■ Records to use:
Ortholog: prefoldin alpha subunit
KEGG ortholog K04797
Symbol: pfdA, PFDN5

[Functional classification]
* KEGG Orthology (KO) > Brite Hierarchies > Protein families: genetic information processing > Chaperones and folding catalysts
* Chaperones and folding catalysts > Heat shock proteins > GimC

[Genes in model organisms]
* Homo sapiens (human): PFDN5
* Mus musculus (house mouse): Pfdn5
* Drosophila melanogaster (fruit fly): Pfdn5
* Caenorhabditis elegans (nematode): pfd-5
* Saccharomyces cerevisiae (budding yeast): GIM5
* Arabidopsis thaliana (thale cress): PFD5
* Rattus norvegicus (rat): Pfdn5
* Danio rerio (zebrafish): pfdn5
* Schizosaccharomyces pombe (fission yeast): pfd5
* Oryza sativa japonica (Japanese rice): 4348957

[Cross-references]
* COG: COG1730

[References]
* Vainberg IE et al. Prefoldin, a chaperone that delivers unfolded proteins to cytosolic chaperonin. Cell 93:863-73 (1998) PMID:9630229
Organism: Acinetobacter baylyi (strain ATCC 33305 / BD413 / ADP1)

Member: O-acyltransferase WSD, gene atfA (ACIAD0832), UniProt Q8GGG1, EC 2.3.1.20, 2.3.1.75
  a long chain fatty alcohol + a fatty acyl-CoA = a long-chain alcohol wax ester + CoA [RHEA:38443] PMID:12502715, PMID:15687201
  an acyl-CoA + a 1,2-diacyl-sn-glycerol = a triacyl-sn-glycerol + CoA [RHEA:10868] PMID:12502715, PMID:15687201
  hexadecan-1-ol + hexadecanoyl-CoA = hexadecyl hexadecanoate + CoA [RHEA:38167] PMID:15687201
  decan-1-ol + hexadecanoyl-CoA = decyl hexadecanoate + CoA [RHEA:44096] PMID:15687201
  Regulation: WS activity is inhibited by free CoA.
  Location: Cell inner membrane. Lipid droplet
  Function: Bifunctional wax ester synthase/diacylglycerol acyltransferase (WS and DGAT) (PubMed:12502715, PubMed:15687201). Catalyzes the terminal and only committed step in triacylglycerol synthesis using diacylglycerol and fatty acyl CoA as substrates. Required for storage lipid synthesis. WS uses C(12)-CoA to C(18)-CoA substrates whereas DGAT prefers C(20)-CoA (PubMed:12502715). Accepts a broad range of linear alcohols (most active on C12-C18 alcohols) with a terminal alcohol group, has highest specificity for palmitoyl-CoA but accepts C14-CoA, C16:1-CoA and C18-CoA also (PubMed:15687201). DGAT activity is about 10 times lower than its WS activity (PubMed:15687201, Ref.5). Active on some cyclic and aromatic alcohols (PubMed:15687201). Upon expression in E.coli and Pseudomonas citronellolis (DSM 50332) both WS and DGAT activities increase (PubMed:12502715).

Pathway: triacylglycerol biosynthesis (glycerolipid metabolism) in Acinetobacter baylyi (strain ATCC 33305 / BD413 / ADP1).
Automatic matches of the figure's words to Homo sapiens gene names (unchecked): GREM1, BMP4, WNT11, GDNF, RET, GATA3, CAT, SPRY1, HGF, EGF

Caption: The Ret/GDNF pathway is restricted to the tip of the developing UB epithelium to insure progression of branching morphogenesis. Correct activity of Ret is assured by positive (Wnt11) and negative (Sprouty1) feedback signaling. Other RTK signal pathways such as FGF, EGF and HGF also positively contribute to this feedback loop. Along the ureteric stalk, BMP4 signaling exerts an inhibitory effect on branching morphogenesis. Inhibition of BMP4 by Gremlin 1 in the mesenchyme surrounding the UB tip region could enables branching morphogenesis.
Paper: Kidney development: from ureteric bud formation to branching morphogenesis. Odyssé Michos. Curr Opin Genet Dev. ;19(5):484-490. PMC2783241, F2
Pathway figure: Kidney development: from ureteric bud formation to branching morphogenesis
Drug-target associations predicted for P. falciparum

Organism: Plasmodium falciparum 3D7
Source: Malaria Parasite Metabolic Pathways (MPMP)

Category: Drug > Mode of action

Roles in the map and the genes that fill them:
- PF3D7_0203900: 5'-3' exonuclease, putative
- PF3D7_0215700: DNA-directed RNA polymerase II subunit RPB2
- PF3D7_0318200: DNA-directed RNA polymerase II subunit RPB1
- PF3D7_0411900: DNA polymerase alpha
- PF3D7_0509400
- PF3D7_0625300
- PF3D7_1017000: DNA polymerase delta catalytic subunit
- PF3D7_1037000: DNA polymerase zeta catalytic subunit, putative
- PF3D7_1134700: DNA-directed RNA polymerase I subunit RPA2, putative
- PF3D7_1206600: DNA-directed RNA polymerase III subunit RPC2, putative
- PF3D7_1223300: DNA gyrase subunit A
- PF3D7_1239500
- PF3D7_1307600: DNA-directed RNA polymerase subunit alpha, putative
- PF3D7_1329000: DNA-directed RNA polymerase III subunit RPC1, putative
- PF3D7_1347100: DNA topoisomerase 3
- PF3D7_1411400: plastid replication-repair enzyme
- PF3D7_1433500
- PF3D7_1472700: DNA-directed RNA polymerase, alpha subunit, putative
- PF3D7_0409500: conserved Plasmodium protein, unknown function
- PF3D7_0417200
- PF3D7_0422000: steroid dehydrogenase, putative
- PF3D7_0615100: enoyl-acyl carrier reductase
- PF3D7_0616800: malate:quinone oxidoreductase, putative
- PF3D7_0618500: malate dehydrogenase
- PF3D7_0626100: oxidoreductase, short-chain dehydrogenase family, putative
- PF3D7_0720400: ferrodoxin reductase-like protein
- PF3D7_0810800: hydroxymethyldihydropterin pyrophosphokinase-dihydropteroate synthase
- PF3D7_0815900: dihydrolipoyl dehydrogenase, apicoplast
- PF3D7_0915000
- PF3D7_0922900: 3-oxoacyl-[acyl-carrier-protein] reductase
- PF3D7_0923800
- PF3D7_1034400: flavoprotein subunit of succinate dehydrogenase
- PF3D7_1232200: dihydrolipoyl dehydrogenase, mitochondrial
- PF3D7_1324800: dihydrofolate synthase/folylpolyglutamate synthase
- PF3D7_1324900: L-lactate dehydrogenase
- PF3D7_1325200: lactate dehydrogenase
- PF3D7_1419800: glutathione reductase
- PF3D7_1435300: glutamate synthase [NADH], putative
- PF3D7_0422300
- PF3D7_0723500
- PF3D7_0803700: tubulin gamma chain
- PF3D7_0903700: alpha tubulin 1
- PF3D7_0933800: tubulin delta chain, putative
- PF3D7_1008700: tubulin beta chain
- PF3D7_1475700: tubulin epsilon chain, putative
- PF3D7_0110100
- PF3D7_0306900: 40S ribosomal protein S23, putative
- PF3D7_0311200
- PF3D7_0412100: ribosomal protein s12, mitochondrial, mtrps12
- PF3D7_0520000
- PF3D7_0602400: elongation factor G
- PF3D7_0622800: leucine--tRNA ligase, putative
- PF3D7_0715600: GTP-binding translation elongation factor tu family protein, putative
- PF3D7_0813900: 40S ribosomal protein S16, putative
- PF3D7_0822000: mitochondrial ribosomal protein L4 precursor, putative
- PF3D7_0828200
- PF3D7_0911700: GTP-binding protein, putative
- PF3D7_0918200
- PF3D7_0931000: elongation factor Tu, putative
- PF3D7_1003500: 40S ribosomal protein S20e, putative
- PF3D7_1003800
- PF3D7_1005000: methionine--tRNA ligase, putative
- PF3D7_1015200: cysteine--tRNA ligase, putative
- PF3D7_1027800: 60S ribosomal protein L3
- PF3D7_1034900
- PF3D7_1126200: 40S ribosomal protein S18, putative
- PF3D7_1137100: ribosomal protein s9, mitochondrial, putative
- PF3D7_1137500: ribosomal protein s14, apicoplast, putative
- PF3D7_1225100
- PF3D7_1233000: elongation factor G
- PF3D7_1235400: tetQ family GTPase, putative
- PF3D7_1245400: 50S ribosomal protein L3, mitochondrial, putative
- PF3D7_1312400: translation initiation factor IF-2, putative
- PF3D7_1317800: 40S ribosomal protein S19
- PF3D7_1332900: isoleucine--tRNA ligase, putative
- PF3D7_1348300: elongation factor Tu, putative
- PF3D7_1404400: mitochondrial ribosomal protein L16 precursor, putative
- PF3D7_1410600: eukaryotic translation initiation factor 2 subunit gamma, putative
- PF3D7_1413400: 30S ribosomal protein S9, putative
- PF3D7_1451100: elongation factor 2
- PF3D7_1460900: ribosomal protein S10, apicoplast, putative
- PF3D7_1461900: valine--tRNA ligase, putative
- PF3D7_0808000
- PF3D7_1303200: SNARE protein, putative
- PF3D7_1117700: GTP-binding nuclear protein RAN/TC4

■ Exercise: Retype, in the same exact form, the lines of the material above from the line holding "Drug-target associations predicted" through the line holding "- PF3D7_1017000: DNA".

■ Worked solution:
Drug-target associations predicted for P. falciparum

Organism: Plasmodium falciparum 3D7
Source: Malaria Parasite Metabolic Pathways (MPMP)

Category: Drug > Mode of action

Roles in the map and the genes that fill them:
- PF3D7_0203900: 5'-3' exonuclease, putative
- PF3D7_0215700: DNA-directed RNA polymerase II subunit RPB2
- PF3D7_0318200: DNA-directed RNA polymerase II subunit RPB1
- PF3D7_0411900: DNA polymerase alpha
- PF3D7_0509400
- PF3D7_0625300
- PF3D7_1017000: DNA polymerase delta catalytic subunit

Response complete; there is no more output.